I came up with this recipe for the Modern Eater Summer Dinner Series (watch the live stream HERE) where I partnered up with chef Jim Pittenger or Biker Jim’s Gourmet Dogs on a 5-course dinner with a gut health flare. Each dish had some gut healthy component and so I created this Chickpea Crisps to help scoop up the ceviche. At home, I ate them with my Cherry Salsa which was insanely delcious.

These are pretty simple to make. Bascially adding chickpea flour, water, oil, and sea salt to form a dough. Cut the dough in half and roll out about 1/2-1cm thick. Use a knife to slice dough into cracker size and bake for about 15-20 minutes until light brown and firm to touch. Be sure to check oven frequently though as temperature and cooking times vary. Remove from oven then remove parchment paper from pan and place on counter, allowing crisps to rest on parchment paper until cooled. From here, simply give them a quick fry over the stove until golden brown. Remove and top with a little lime juice and sea salt and enjoy!

Feel free to change up the recipe to your liking—perhaps adding additional herbs and spices to the dough like rosemary or even sprinkling some chili powder on top for a zesty alternative. Hope you enjoy!

INGREDIENTS

  • 1C chickpea flour

  • 1/4C cold water

  • 1tsp sea salt

  • 1/4tsp oil

  • 1 lime

  • Finishing salt to taste

  1. Preheat oven to 350*F and tear out two sheets of parchment paper, set aside.

  2. Combine flour and sea salt in a bowl. Add water and oil and mix until dough forms. You may need to add a tiny bit of water if dough is too dry, but you want to make sure the dough is not sticky either.

  3. Form dough into large ball and cut in half, forming two smaller balls of dough.

  4. Place the dough in between two pieces of parchment paper and begin to roll out with rolling pin until dough is about 1/2-1cm thick.

  5. With a knife, cut cracker-size slices into dough.

  6. Place parchment paper with dough on baking sheet and bake in oven for about 15-20 minutes, checking frequently to ensure dough is not burning.

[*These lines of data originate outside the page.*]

Organism: Homo sapiens
Source: Enrichr library PheWeb 2019
Set type: genes mapped to variants associated with a trait
Resource: http://pheweb.sph.umich.edu/

Genes (14):
- CBLB (Cbl proto-oncogene B)
- COL8A2 (collagen type VIII alpha 2 chain)
- DRD2 (dopamine receptor D2)
- EDN1 (endothelin 1)
- ETS1 (ETS proto-oncogene 1, transcription factor)
- FOXA3 (forkhead box A3)
- FRY (FRY microtubule binding protein)
- MAF (MAF bZIP transcription factor)
- MRPL42 (mitochondrial ribosomal protein L42)
- MTDH (metadherin)
- NUFIP1 (nuclear FMR1 interacting protein 1)
- SLC34A2 (solute carrier family 34 member 2)
- TFAP2C (transcription factor AP-2 gamma)
- UBE2N (ubiquitin conjugating enzyme E2 N)

Gene list: Other specified congenital anomalies of nervous system
Gene set: POC1B-AS1
Species: Homo sapiens
Database: Enrichr library lncHUB lncRNA Co-Expression
Set type: genes whose expression correlates most with the named gene across public RNA-seq samples
Resource: https://amp.pharm.mssm.edu/lnchub/

Genes (100):
TAS2R13, UBN2, ADAM20, BLTP1, OR1L6, TAS2R4, ZNF141, KMT2C, MBD5, SPDYE5, ARID1B, BIRC6, TAS2R30, ZNF717, EBLN2, CATSPER2, TAS2R20, C5orf63, PBOV1, USF3, TRIM13, USP45, SPDYE2B, ZNF814, ANKRD36B,
SPDYE1, ANKRD61, INO80D, GDAP2, TSSK4, BRWD1, MAK, PRSS48, C6orf163, SPATA31G1, LCOR, MGA, TAS2R19, GCNT7, MYSM1, BDP1, N4BP2L2, ZBTB37, SLC60A2, SPDYE21, AGO3, LRRC37A, NOTCH2NLA, ATAD2B, ZNF518A,
TNRC6B, ZNF852, ZNF460, HMBOX1, ZBED6, SREK1, ARID2, PHC3, ZNF891, ZNF782, ETDC, OCLM, SPDYE6, TAS2R3, TAS2R46, CCDC66, VPS13B, ZNF81, BTBD18, ALMS1, TAS2R50, TAS2R31, ZNF493, SHPRH, SPDYE2,
ANKRD36C, CCDC14, BAZ2B, RC3H1, NKTR, ANKRD36, VPS13C, KIF27, SPDYE16, WDR27, ANKAR, C11orf65, TET2, NFAT5, ZNF808, ARL17A, SMG1, ZNF26, HELZ, KCNRG, POU5F2, ZNF236, GPR52, USP34, TYW5
impaired somite development
Mus musculus, Mouse Genome Informatics, Mammalian Phenotype annotations of single-gene genotypes

atypical process of somite formation with the result of fewer or none of these cell masses being formed

Identifier: MP:0009768
Parent terms: is a abnormal somite development
Child terms with annotated genes: incomplete somite formation (42); failure of somite differentiation (46)

Genes whose perturbation gives this phenotype (19):
- Akap17b (A kinase anchor protein 17B): Akap17b<Gt(RRI131)Byg>/Y
- am (amputated): am/am PMID:670324
- Arpc5 (actin related protein 2/3 complex, subunit 5): Arpc5<em1.1Mway>/Arpc5<em1.1Mway> PMID:37382373
- Cyfip1 (cytoplasmic FMR1 interacting protein 1): Cyfip1<l7Rl1-3R>/Cyfip1<l7Rl1-3R>; Cyfip1<l7Rl1-2R>/Cyfip1<l7Rl1-2R>; Cyfip1<Gt(XG769)Byg>/Cyfip1<Gt(XG769)Byg>
- Dact1 (dishevelled-binding antagonist of beta-catenin 1): Dact1<tm1.1Bnrc>/Dact1<tm1.1Bnrc> PMID:19701191
- Dnmt1 (DNA methyltransferase 1): Dnmt1<tm2Enl>/Dnmt1<tm2Enl> PMID:8898232
- Gt(ROSA)26Sor (gene trap ROSA 26, Philippe Soriano): Gt(ROSA)26Sor<tm4(tetO-RNAi:T)Bgh>/Gt(ROSA)26Sor<+> PMID:20350929; Gt(ROSA)26Sor<tm5(tetO-RNAi:T)Bgh>/Gt(ROSA)26Sor<+> PMID:20350929
- Mthfd1 (methylenetetrahydrofolate dehydrogenase (NADP+ dependent), methenyltetrahydrofolate cyclohydrolase, formyltetrahydrofolate synthase): Mthfd1<tm1.1Rzn>/Mthfd1<tm1.1Rzn> PMID:23704330
- Nr6a1 (nuclear receptor subfamily 6, group A, member 1): Nr6a1<tm1d(EUCOMM)Wtsi>/Nr6a1<tm1d(EUCOMM)Wtsi> PMID:23762465
- Otx2 (orthodenticle homeobox 2): Otx2<tm1Sla>/Otx2<tm1Sla> PMID:8565836
- Pak2 (p21 (RAC1) activated kinase 2): Pak2<tm1Rjak>/Pak2<tm1Rjak> PMID:21499899
- Rad9b (RAD9 checkpoint clamp component B): Rad9b<tm1Lieb>/Rad9b<tm1Lieb> PMID:20842695; Rad9b<tm1Lieb>/Rad9b<+> PMID:20842695
- Rnaseh2b (ribonuclease H2, subunit B): Rnaseh2b<tm1Hgu>/Rnaseh2b<tm1Hgu> PMID:22579044
- Ror2 (receptor tyrosine kinase-like orphan receptor 2): Ror2<Y324C>/Ror2<Y324C> PMID:22216013
- Tbx6 (T-box 6): Tbx6<tm1Pa>/Tbx6<tm1Pa> PMID:9490412
- Tcf15 (transcription factor 15): Tcf15<tm1Eno>/Tcf15<tm1Eno> PMID:8955271
- Txnrd1 (thioredoxin reductase 1): Txnrd1<tm1.1Marc>/Txnrd1<tm1.1Marc> PMID:15713651
- Vrtn (vertebrae development associated): Vrtn<em#Lhhg>/Vrtn<em#Lhhg> PMID:29904281
- Wdr35 (WD repeat domain 35): Wdr35<tm2a(EUCOMM)Hmgu>/Wdr35<yeti> PMID:21473986; Wdr35<yeti>/Wdr35<yeti> PMID:21473986

Further genes annotated to more specific terms (79):
Afdn, Amn, Bcor, Brca1, Cdh5, Chrd, Cripto, Cubn, Daxx, Dctn1, Ddx11, Dhx30, Dll1, Ehmt1, Elof1, Eng, Ep300, Epb41l5, Fgf8, Fgfr1, Fn1, Folr1, Gcsh, Hand2, Hes7,
Hif1a, Hira, Hsd17b12, Itga5, Kat2a, Lefty2, Lrp6, Map4k4, Mdm4, Mecom, Mef2c, Mesp1, Mesp2, Mgat1, Mib1, Msgn1, Ncstn, Nkx2-5, Nodal, Nr2f2, Nrarp, nt, Pagr1a, Palb2, Paxip1,
Pdgfra, Pdpk1, Plk4, Poglut1, Prkci, Psen1, Ptk2, Ptpn11, Qki, Rac1, Rad17, Rasa1, Rbl2, Rbm3, Rev3l, Rf, Ripply2, Rrn3, Scx, Slc34a2, Supt20, T, Tal1, Tcf7l1, Tenm4,
Vcl, Vps26a, Wasf2, Wnt3a
Compound: MLS1547
Species: Homo sapiens
Database: Probes & Drugs

Targets (13):
- DRD2 (dopamine receptor D2): biased agonist; biochemical pActivity 8.23
- FBXO3 (F-box protein 3): biochemical pActivity 5.0
- KDM4E (lysine demethylase 4E): biochemical pActivity 4.4
- KMT2A (lysine methyltransferase 2A): biochemical pActivity 4.55
- L3MBTL1 (L3MBTL histone methyl-lysine binding protein 1): biochemical pActivity 5.35
- LMNA (lamin A/C): biochemical pActivity 4.9
- MAPK1 (mitogen-activated protein kinase 1): biochemical pActivity 4.5
- MAPT (microtubule associated protein tau): biochemical pActivity 4.8
- NOD2 (nucleotide binding oligomerization domain containing 2): biochemical pActivity 5.09
- NPSR1 (neuropeptide S receptor 1): biochemical pActivity 5.3
- RORC (RAR related orphan receptor C): biochemical pActivity 6.4
- SKA: biochemical pActivity 5.25
- TGR: biochemical pActivity 4.35
# postsynaptic Golgi apparatus (GO:0150051)

Organism: Mus musculus
Source: miEAA, GO Annotations indirect mature

microRNAs (4):
mmu-miR-136-5p, mmu-miR-223-3p, mmu-miR-24-3p, mmu-miR-34b-5p
# PMC5589904-41598 2017 11366 MOESM2 ESM.xls-A02 shMITF UP AND DOWN-Symbol

Organism: Homo sapiens
Source: Enrichr library Rummagene signatures
Set type: gene sets mined from supplementary tables of open-access papers
Resource: https://rummagene.com/

Labelled up (855):
NIT2, LAMP2, ST7, TPCN2, GOLIM4, CXCL2, HNRNPCL1, NR2F2, SPATS2L, MTURN, M6PR, FOXRED2, AIF1L, TNFSF12-TNFSF13, SMARCA1, ABCC2, ANXA2P2, UAP1, ACOT7, TATDN1, CDK6, MRPL34, CA14, AIFM1, EEF2KMT,
CTSV, SLC6A12, PRNP, RGS1, AHR, JUN, HRK, CLN5, TMEM138, SLC25A24, CPQ, MFSD12, SRPRA, HNRNPCL2, FRMD4A, CAV2, AIM2, SLC38A8, DHCR7, WDR91, PLOD2, CAVIN1, CRIP2, SUMF2, STOM,
SEL1L3, STC1, KHDRBS3, PLOD1, KIF13B, FRMD6, DNM1L, TMEM45A, QDPR, CKB, MAP3K5, FLRT1, DDAH1, DNTTIP1, HYOU1, SHC4, LAMC1, TRAPPC2L, CAPN3, POM121, SLC37A3, PRKCA, PPP1R3C, CSRP2, TSHZ3,
NR2F1, HSPA2, GPSM3, TRAF3IP2, TGFBR2, IGSF3, MBNL2, TNFRSF21, NIPAL3, NOP16, GLG1, GBA1, CCN1, PRR5, GDF15, B4GALT6, CDC50A, HSPE1, FLNB, CYB561A3, IGF2BP3, ARHGEF2, SCHIP1, NAV3, LSM10,
CLIP1, NAGPA, DKK1, DDA1, RGS2, CMTM7, IMPDH1, MAP3K7CL, LURAP1L, BPGM, LYST, PLSCR1, TDRD7, RNF128, SPAG4, MSRB3, VCAN, LPP, TBC1D7, CLASP1, ABCD1, AGK, PLP2, RIPK4, PPFIBP1,
CCDC9B, PSG1, TGFA, POFUT2, FCRLB, SRPK2, SPOCK1, PDSS1, APAF1, DAP, ASNS, PDE9A, NUCB2, HTR2B, RAB38, ERO1A, TFPI, TXNIP, CHIC2, DCT, TUBB6, CD151, WFS1, ACOX2, ERRFI1,
TSC22D1, SERPINH1, OSTM1, RASA1, TGFBI, ABCB9, STARD13, MBOAT1, TMEM38B, WDR54, CARD10, FAM114A1, G3BP1, HSPA13, SLC2A14, CXCL3, GNPDA1, CA8, TULP4, ATXN1, MACF1, ANGPTL4, POM121B, ITM2B, IGFBP7,
ST8SIA5, AXL, LYSET, AZGP1, FAM174B, MIMS2, WWTR1, RUNX1, CRIM1, NME1-NME2, SCARB1, OXSR1, DYNLT3, SNX29P2, ID1, DIPK2A, UBR4, SPR, EBP, SLC20A1, PLSCR4, SUB1, ZFYVE16, ATP9A, UAP1L1,
ADAM19, NQO1, RCAN1, RENBP, TNFRSF14, LYAR, BRSK1, POR, RPS29, SETDB2, RCN3, ERI1, PSMB10, ITGB1BP1, GNPTAB, TNFAIP6, SH3PXD2A, CEACAM5, AHNAK, CERK, TYRP1, KRCC1, MYH9, XPO5, TYRO3,
SLC1A3, NDRG1, SLC43A3, CABLES1, CNN2, MCOLN2, SKP2, SNX29, CA5B, OTOGL, CEACAM6, RDH10, DDIAS, TANK, E2F7, ANKS1B, RAB33A, CTSL, SGCD, SNX16, ADM, PHB1, ID3, GBE1, TCEAL5,
KYNU, MOCOS, RND3, PLPP3, MATN2, SDC4, RFLNB, CHCHD10, SLAMF9, ELOA, NME2, GLRX, CTSD, SLC25A22, ZNF106, RHPN2P1, AP5M1, TSPAN31, S100A10, VEPH1, COL11A1, RPS15, MVP, PTPRZ1, ADGRG6,
MRPS6, PLK2, SGIP1, CA9, OSBPL10, PRUNE2, PRSS12, ARMCX3, AK5, PGM3, TPM1, SEMA3B, GSTO1, NLGN1, CAPG, KRTAP19-3, ATF4, MRTO4, KIAA2013, FANCE, PLAT, KDM3A, GATAD2A, CYP27A1, CEACAM7,
COL5A2, SYNE2, UBL3, SLC2A1, ANXA1, CTSH, TMEM97, ZCCHC14, MRPL20, NIPAL1, VEGFA, EAPP, MLANA, LSS, TOMM22, PHLDB2, MOXD1, ART3, HILPDA, SDF2L1, PSG9, CLDND1, SLC26A4, SLC31A1, PLXNB2,
PLAAT1, SPTSSA, IFNGR2, LARP6, TCEAL3, KIAA0930, LAMB1, ZNF689, LY96, ZP1, SLC45A2, SATB2, FAM216A, CEP70, CTHRC1, CADM1, FBXO32, MAFF, PIR, MB21D2, STX2, PITPNC1, SORBS2, SLITRK6, ENTHD1,
STC2, E2F3, SLC16A10, ARHGAP24, ARHGEF10, BTG1, NAV2, AMDHD2, NOPCHAP1, CTNS, GRAMD4, ZFYVE21, TMED4, CES1, ATP2B4, AKAP7, DCN, NREP, SLC7A2, CD14, CEACAM1, CLEC2D, RHPN2, IL1RAP, CRADD,
DBNL, IRF4, IGFBP5, ANGPTL2, HAGHL, CITED2, TANGO2, S100A6, SAMM50, CES1P1, KCNG1, EFEMP1, ANXA2, ALCAM, GPN2, TMEM140, RGS12, TAGLN, SERPINB8, GPRC5A, ACSL4, RHOJ, SLC3A2, THBS1, RPS6KA5,
KITLG, TMEM158, SPRING1, MAP1B, HEG1, ZNF703, BEST1, PLXNB3, SAMD5, FHDC1, EVI5, SPRY2, MSC, DBNDD1, ANG, SOCS2, MED10, FXYD5, LYPD1, NFIB, PMAIP1, PSEN2, CCN5, ENO2, IER3,
TNIK, DCTD, CYP4B1, FOXN3, HAGH, LHPP, IGF2BP2, LTBP3, GPM6B, CARS1, PAWR, PPP1R18, RPS7, OCA2, TMEM107, ELOVL6, TM4SF19, SCG5, ESYT2, VKORC1, HPDL, IDH3A, MRPL44, ST3GAL5, SRPX2,
CAVIN3, SERTAD1, BANP, SNRNP25, PPARGC1A, CSRNP1, APOLD1, MYADM, PSG7, APLP2, EBPL, MICOS10-NBL1, SLC27A3, RBM14, MBP, RPL36, IRF2BPL, INSIG2, CDCA7, GMFB, GOT2, BDNF, RAC2, ITGAV, CAV1,
ST3GAL6, SLITRK2, SLC25A43, SYTL2, MAN2B2, DIPK1B, AURKB, COQ3, LIG1, MOSPD2, UROS, POLR1D, SH3RF1, ATP1B1, GYPC, PTPRF, GPR137B, CHKA, OCIAD2, PYCR1, CPN1, PRSS23, FAM174C, SNTB1, SLC26A11,
WFDC1, MME, CLCN7, RARRES1, CHRNA1, FOXM1, FHL2, PRADC1, TXNDC15, ASAH1, CSRP1, LOX, PHTF1, ITGB1, HPS4, COASY, PLAUR, CLIP3, CRELD2, RAPH1, ATP6V1B2, GLA, TTYH2, ADAMTS9, SLC2A3,
COL5A1, CUBN, TIMP3, DISP1, EMP1, DPYSL4, FAM86B1, SCG2, PHLDA2, PSG4, POU3F2, POM121C, GPNMB, EHBP1, FJX1, RIOK3, IRS2, MAP4K5, LRPPRC, MRPS2, TRIM44, GAS7, PSG8, IGFBP1, RLN1,
TSPAN10, CBX5, CCN2, LIMS2, P4HA1, SUN2, SH3BGRL3, QPRT, SPATA7, MPC1, PLOD3, HMGCS1, RPL29, KLHL7, ECI2, FLRT3, GEMIN6, TTF2, CCL28, TRPV2, SORT1, SSRP1, TDRD3, AMMECR1, SRGN,
KCNIP3, MMACHC, TAGLN2, SFXN4, SEMA3C, DPH2, RNLS, CST3, MLPH, HEY2, ACP5, NOAZFP, SLC6A17, OSBPL9, YPEL5, SIPA1L2, MAP3K11, SMTN, ACADVL, ZSWIM6, CDK19, IFITM2, TAF6L, SDCBP, PLCB1,
BNIP3, ARRDC4, HES6, SEC24A, BEND6, IFNGR1, TNFRSF12A, PON2, NTNG1, TUBB2B, NR4A2, VAT1, RNASE4, IL6, CYP1B1, HNRNPC, DDIT4, TANC2, SLC7A5, FCRLA, IL11, CDC25A, RRAS2, CKMT2, CXCL6,
NPPC, TOM1, NGF, GARRE1, VARS1, ZYX, PLPP1, EIF4EBP2, RDX, ELL2, MRPS15, SCIN, HEY1, PNKD, UFM1, SMN2, NTM, AFG3L2, RAB27A, FHOD3, TTLL7, PRKCD, PMEL, QSOX1, ENC1,
DEPDC7, EEF1A2, RTN4, HNRNPCL4, ABCB4, RAB3IL1, RLN2, PDLIM7, S100B, H2BC5, ALDOC, SLC44A1, EZR, RETSAT, COL13A1, TWIST1, GGCT, PDZRN3, TNC, KDELR3, MXD4, MERTK, BCL6, NARS2, SH3PXD2B,
SSU72, P4HA2, SLC16A3, PMEPA1, BIRC7, FAM81A, MYL6, GNG2, SLC38A2, EI24, TNFRSF19, ADGRG1, SVIL, NDUFS3, ACTG2, SENP7, ITGA3, DYRK4, SERPINB6, SIRPA, SLC25A25, GSTM1, OTUD1, GON7, ITGB8,
ASCC2, ATL1, STAMBPL1, SMN1, GMPR, RRAS, NT5E, SNAI2, APP, DACT3, BAIAP2L2, NBEA, TNFRSF1A, CDH11, ARSJ, ANAPC13, ARSK, TRIM63, IL11RA, PEPD, ARPC5, TMX4, ITGA6, ASRGL1, SLC24A5,
NCEH1, CHCHD6, FANCB, CXCL1, CADM4, IRS1, PSG3, DKK3, CDK2, PYGB, HCFC1R1, SLC18B1, MRPS7, TBC1D16, RBM7, KCNN4, TPM4, FZD9, CD83, PDE7B, ALDH1A3, NOP2, SERPINE2, ITPKB, MYLK,
ADAP1, MEX3B, CREB5, ATP6V0D1, AGAP3, SLC44A2, ADRB2, ANKRD37, FAM167A, WDR41, TTC3, NFE2L3, GPT2, PHACTR1, GAPDHS, NDUFAF4, SEMA6A, ARRDC3, GSTM5, DENND2D, NBL1, IDH1, FAM167B, MEGF10, PSG6,
FNIP2, KLF9, ZCCHC24, NEU1, CILK1, MICAL1, CDKN1A, ATP5MC1, MYOF, FEZ2, CDH2, ERBB3, FAM86B2, TFAP2C, PTTG1IP, USP53, RAB13, VPS8, LHFPL6, MIA, TNFSF12, DHRS3, LZTS1, SLC35F5, RRP12,
LAMA4, DHCR24, SYT11, DIPK1C, PERP, IL7R, LOXL3, RHBDF1, NME2P1, FSCN1, FAM107B, CENPM, RRAGD, CXCL5, IFITM3, ANGPTL7, GPR143, ATP6V1C1, S100A16, GULP1, LIMA1, DUSP5, APOE, PTGS2, METRNL,
DCBLD2, ARRB1, MITF, MAP3K7, GLMP, SLC5A4, WDR72, CTNNAL1, HMOX1, VAMP2, ENPP1, TFF3, RBM14-RBM4, GLIPR1, PEG10, PAPSS2, TSC22D2, YEATS2, BIRC2, KCMF1, RABAC1, CTDSPL, MAF, RAPGEF5, FAT1,
NEDD4L, GADD45B, IGSF11, MSANTD3, FTH1

Study: PMC5589904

  7. Remove from oven when dough is light brown and firm to touch.

  8. Remove parchment paper with dough from baking sheet and allow to rest on counter or cool surface until chilled.

  9. Break crisps apart and lightly fry over stove for a few minutes until golden brown. (Tip: I used Colorado Mills Sunflower Oil for frying)

  10. Remove from oil and sprinkle with finishing salt and lime juice.